'''

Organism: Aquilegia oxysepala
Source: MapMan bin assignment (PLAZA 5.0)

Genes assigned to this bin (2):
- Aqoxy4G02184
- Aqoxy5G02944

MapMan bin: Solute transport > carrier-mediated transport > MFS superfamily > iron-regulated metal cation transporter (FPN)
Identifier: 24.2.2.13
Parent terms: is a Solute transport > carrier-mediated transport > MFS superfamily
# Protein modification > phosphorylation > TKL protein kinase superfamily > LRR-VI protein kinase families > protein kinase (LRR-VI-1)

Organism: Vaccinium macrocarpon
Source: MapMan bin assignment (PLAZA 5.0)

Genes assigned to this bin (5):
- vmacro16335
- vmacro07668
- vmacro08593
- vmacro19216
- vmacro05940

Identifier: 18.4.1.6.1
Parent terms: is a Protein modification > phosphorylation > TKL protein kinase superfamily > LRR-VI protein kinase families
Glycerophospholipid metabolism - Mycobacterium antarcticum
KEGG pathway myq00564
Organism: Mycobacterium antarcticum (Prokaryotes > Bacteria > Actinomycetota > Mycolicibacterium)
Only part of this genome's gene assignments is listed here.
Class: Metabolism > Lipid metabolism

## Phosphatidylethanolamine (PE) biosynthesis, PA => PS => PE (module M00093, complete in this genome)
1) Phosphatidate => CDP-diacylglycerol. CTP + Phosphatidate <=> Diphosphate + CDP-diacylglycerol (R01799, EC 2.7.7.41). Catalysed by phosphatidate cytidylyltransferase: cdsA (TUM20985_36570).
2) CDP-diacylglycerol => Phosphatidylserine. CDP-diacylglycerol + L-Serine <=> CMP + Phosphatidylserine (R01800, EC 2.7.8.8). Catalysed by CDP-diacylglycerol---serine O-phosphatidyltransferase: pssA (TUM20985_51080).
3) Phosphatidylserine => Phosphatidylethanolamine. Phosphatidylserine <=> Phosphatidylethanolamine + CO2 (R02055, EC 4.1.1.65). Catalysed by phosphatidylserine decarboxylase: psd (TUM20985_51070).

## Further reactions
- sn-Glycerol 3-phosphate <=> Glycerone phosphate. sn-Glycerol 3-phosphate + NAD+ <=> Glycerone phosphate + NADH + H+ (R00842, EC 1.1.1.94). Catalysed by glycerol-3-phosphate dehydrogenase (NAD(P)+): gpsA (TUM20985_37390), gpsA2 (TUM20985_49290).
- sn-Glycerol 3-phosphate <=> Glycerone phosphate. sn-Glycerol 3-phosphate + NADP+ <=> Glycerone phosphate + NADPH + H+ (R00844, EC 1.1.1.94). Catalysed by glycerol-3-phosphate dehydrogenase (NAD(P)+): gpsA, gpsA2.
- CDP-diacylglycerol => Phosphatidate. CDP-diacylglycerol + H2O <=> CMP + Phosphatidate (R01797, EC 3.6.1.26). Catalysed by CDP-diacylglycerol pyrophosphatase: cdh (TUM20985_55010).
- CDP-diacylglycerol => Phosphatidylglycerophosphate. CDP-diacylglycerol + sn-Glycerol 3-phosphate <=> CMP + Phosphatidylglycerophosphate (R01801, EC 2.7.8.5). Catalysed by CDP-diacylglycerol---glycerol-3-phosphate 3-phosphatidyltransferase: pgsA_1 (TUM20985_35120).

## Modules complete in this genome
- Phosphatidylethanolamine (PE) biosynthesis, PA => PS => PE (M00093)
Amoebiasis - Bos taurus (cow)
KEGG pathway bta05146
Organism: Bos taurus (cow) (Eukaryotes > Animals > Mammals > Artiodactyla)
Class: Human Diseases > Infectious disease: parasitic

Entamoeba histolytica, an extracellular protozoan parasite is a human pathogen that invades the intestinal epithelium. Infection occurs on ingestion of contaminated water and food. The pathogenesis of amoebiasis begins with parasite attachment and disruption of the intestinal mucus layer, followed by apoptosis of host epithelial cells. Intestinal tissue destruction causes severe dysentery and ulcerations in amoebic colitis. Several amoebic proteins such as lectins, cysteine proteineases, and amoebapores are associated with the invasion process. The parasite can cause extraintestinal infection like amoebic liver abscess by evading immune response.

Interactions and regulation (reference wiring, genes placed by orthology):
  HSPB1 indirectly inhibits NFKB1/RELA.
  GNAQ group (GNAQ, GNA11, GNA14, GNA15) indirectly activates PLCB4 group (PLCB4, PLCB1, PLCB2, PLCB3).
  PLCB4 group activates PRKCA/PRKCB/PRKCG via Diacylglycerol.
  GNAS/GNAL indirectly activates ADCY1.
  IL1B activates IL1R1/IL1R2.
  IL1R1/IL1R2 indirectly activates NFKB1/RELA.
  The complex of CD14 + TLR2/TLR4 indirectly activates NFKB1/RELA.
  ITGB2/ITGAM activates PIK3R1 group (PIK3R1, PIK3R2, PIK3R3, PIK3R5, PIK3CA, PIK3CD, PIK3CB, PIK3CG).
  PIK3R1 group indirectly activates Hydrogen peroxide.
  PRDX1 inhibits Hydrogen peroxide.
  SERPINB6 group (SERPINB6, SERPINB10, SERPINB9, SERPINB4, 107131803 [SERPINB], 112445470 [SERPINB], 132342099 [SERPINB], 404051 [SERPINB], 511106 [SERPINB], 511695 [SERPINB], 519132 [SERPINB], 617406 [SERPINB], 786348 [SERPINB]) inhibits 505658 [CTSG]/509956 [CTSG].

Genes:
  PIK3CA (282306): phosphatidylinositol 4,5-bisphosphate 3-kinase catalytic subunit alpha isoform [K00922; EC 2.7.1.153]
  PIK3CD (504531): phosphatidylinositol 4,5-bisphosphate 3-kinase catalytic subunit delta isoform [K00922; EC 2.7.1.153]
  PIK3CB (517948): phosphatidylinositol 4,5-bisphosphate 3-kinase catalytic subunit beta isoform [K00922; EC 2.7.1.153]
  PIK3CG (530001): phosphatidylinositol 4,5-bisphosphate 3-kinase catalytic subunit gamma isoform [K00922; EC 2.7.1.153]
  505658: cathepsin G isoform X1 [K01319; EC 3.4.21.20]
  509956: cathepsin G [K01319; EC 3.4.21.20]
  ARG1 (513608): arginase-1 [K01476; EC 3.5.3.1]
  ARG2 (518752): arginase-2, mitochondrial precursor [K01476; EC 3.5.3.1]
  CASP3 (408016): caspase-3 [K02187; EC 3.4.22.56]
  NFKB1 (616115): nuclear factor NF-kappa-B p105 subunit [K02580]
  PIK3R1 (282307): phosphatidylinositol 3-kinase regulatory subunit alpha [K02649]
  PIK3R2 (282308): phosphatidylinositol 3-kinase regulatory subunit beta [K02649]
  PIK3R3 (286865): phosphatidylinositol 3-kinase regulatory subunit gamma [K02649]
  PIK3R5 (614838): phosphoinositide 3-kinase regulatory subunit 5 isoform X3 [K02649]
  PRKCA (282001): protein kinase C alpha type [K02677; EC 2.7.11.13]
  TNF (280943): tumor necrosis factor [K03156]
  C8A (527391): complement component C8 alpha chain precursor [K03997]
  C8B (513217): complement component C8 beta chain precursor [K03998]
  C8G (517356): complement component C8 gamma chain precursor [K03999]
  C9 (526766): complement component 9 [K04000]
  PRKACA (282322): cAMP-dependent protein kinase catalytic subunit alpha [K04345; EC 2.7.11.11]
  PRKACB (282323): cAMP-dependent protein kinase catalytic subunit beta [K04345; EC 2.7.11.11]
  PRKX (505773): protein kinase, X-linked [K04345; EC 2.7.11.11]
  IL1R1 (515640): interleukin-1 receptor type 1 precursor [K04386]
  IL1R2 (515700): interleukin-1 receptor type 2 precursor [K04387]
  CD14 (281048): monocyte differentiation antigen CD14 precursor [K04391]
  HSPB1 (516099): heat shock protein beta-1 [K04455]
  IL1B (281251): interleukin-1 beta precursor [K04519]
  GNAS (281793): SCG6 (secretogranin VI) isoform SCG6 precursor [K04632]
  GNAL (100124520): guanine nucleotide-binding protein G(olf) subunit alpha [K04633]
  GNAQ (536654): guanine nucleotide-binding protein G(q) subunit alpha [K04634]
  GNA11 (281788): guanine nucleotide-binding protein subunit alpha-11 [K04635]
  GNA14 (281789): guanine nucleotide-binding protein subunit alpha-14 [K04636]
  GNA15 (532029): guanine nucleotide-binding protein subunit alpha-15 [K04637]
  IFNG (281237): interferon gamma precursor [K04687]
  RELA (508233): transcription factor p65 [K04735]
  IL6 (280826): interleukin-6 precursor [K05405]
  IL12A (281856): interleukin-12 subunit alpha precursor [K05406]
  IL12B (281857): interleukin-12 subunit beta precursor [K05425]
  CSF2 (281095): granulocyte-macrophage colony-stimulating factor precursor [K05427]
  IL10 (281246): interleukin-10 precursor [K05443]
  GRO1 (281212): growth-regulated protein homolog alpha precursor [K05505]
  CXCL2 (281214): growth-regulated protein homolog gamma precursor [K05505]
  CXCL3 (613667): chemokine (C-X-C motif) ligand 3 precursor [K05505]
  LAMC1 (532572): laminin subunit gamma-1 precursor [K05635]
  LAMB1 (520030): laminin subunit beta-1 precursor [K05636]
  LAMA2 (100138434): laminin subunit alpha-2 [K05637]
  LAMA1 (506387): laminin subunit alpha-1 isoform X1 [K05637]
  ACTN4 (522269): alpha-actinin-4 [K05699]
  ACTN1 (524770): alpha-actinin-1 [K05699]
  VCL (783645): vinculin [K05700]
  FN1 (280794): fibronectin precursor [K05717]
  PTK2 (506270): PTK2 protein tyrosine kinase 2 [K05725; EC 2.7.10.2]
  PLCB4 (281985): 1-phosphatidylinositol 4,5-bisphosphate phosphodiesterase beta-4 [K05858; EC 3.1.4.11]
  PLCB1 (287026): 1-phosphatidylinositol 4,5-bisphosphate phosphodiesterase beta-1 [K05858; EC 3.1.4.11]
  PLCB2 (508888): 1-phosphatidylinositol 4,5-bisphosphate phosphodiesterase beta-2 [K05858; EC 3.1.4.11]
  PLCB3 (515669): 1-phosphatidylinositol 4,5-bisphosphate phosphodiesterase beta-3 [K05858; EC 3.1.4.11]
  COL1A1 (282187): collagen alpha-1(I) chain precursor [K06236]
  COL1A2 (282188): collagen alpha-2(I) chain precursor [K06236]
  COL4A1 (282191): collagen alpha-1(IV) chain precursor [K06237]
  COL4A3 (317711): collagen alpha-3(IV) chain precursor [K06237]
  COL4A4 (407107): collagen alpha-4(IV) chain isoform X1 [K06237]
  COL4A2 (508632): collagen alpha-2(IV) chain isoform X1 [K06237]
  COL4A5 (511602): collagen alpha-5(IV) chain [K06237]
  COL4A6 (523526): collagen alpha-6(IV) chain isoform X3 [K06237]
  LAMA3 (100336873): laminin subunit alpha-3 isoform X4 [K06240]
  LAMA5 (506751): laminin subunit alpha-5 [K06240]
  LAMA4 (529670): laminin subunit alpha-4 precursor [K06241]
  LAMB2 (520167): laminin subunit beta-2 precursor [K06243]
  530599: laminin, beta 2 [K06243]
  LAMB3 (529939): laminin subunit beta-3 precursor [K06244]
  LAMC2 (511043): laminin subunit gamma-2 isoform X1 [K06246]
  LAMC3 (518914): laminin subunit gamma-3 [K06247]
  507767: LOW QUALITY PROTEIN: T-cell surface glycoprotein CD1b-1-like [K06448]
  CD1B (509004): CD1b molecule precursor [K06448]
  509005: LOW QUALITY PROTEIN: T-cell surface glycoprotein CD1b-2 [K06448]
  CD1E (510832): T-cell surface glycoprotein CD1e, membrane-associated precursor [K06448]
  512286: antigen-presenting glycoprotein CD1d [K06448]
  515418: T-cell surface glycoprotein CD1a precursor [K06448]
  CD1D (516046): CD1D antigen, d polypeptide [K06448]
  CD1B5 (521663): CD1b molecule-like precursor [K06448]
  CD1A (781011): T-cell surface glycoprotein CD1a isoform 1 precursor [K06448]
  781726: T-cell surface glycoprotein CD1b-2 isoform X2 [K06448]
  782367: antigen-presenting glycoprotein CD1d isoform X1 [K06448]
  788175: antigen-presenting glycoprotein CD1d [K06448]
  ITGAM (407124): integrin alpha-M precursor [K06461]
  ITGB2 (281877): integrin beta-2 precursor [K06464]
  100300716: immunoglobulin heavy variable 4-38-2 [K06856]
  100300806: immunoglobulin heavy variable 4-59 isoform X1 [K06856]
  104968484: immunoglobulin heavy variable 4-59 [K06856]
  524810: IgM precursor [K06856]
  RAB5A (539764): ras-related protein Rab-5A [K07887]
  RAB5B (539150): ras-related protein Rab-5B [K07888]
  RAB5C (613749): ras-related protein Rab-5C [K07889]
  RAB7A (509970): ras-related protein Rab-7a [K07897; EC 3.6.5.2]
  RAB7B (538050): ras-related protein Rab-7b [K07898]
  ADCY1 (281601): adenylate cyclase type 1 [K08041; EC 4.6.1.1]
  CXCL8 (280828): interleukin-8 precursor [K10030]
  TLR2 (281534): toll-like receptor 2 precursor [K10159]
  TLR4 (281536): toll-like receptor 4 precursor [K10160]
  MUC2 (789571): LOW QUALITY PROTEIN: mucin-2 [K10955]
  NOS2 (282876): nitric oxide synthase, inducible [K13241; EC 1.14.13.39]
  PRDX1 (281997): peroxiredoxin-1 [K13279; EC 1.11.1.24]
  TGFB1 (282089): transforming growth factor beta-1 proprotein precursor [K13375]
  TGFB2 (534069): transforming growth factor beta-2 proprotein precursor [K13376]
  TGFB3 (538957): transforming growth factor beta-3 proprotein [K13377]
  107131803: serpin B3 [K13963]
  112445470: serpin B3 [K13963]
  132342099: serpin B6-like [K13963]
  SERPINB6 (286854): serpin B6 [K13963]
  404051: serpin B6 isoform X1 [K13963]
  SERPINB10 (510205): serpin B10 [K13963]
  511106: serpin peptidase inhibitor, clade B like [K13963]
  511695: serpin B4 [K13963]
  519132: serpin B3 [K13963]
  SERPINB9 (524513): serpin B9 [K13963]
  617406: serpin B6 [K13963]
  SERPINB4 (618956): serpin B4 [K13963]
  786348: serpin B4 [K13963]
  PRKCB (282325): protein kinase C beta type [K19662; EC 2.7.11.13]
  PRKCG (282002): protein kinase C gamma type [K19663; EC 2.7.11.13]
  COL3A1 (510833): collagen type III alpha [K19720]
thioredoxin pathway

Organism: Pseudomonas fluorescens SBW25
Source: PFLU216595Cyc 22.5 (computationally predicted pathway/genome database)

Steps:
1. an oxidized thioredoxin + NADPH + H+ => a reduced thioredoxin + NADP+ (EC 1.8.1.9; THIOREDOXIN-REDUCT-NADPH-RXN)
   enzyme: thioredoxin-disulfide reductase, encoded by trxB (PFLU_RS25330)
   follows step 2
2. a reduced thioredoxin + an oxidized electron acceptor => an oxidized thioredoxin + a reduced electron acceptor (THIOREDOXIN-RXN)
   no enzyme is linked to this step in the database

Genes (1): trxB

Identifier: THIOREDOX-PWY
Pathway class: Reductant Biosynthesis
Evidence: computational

'''

WHAT IS NEEDED:
In the records above, find the line containing "follows step 2"; please retype it and every line after it through the last line, exactly and with nothing else.

ANSWER SECTION:
   follows step 2
2. a reduced thioredoxin + an oxidized electron acceptor => an oxidized thioredoxin + a reduced electron acceptor (THIOREDOXIN-RXN)
   no enzyme is linked to this step in the database

Genes (1): trxB

Identifier: THIOREDOX-PWY
Pathway class: Reductant Biosynthesis
Evidence: computational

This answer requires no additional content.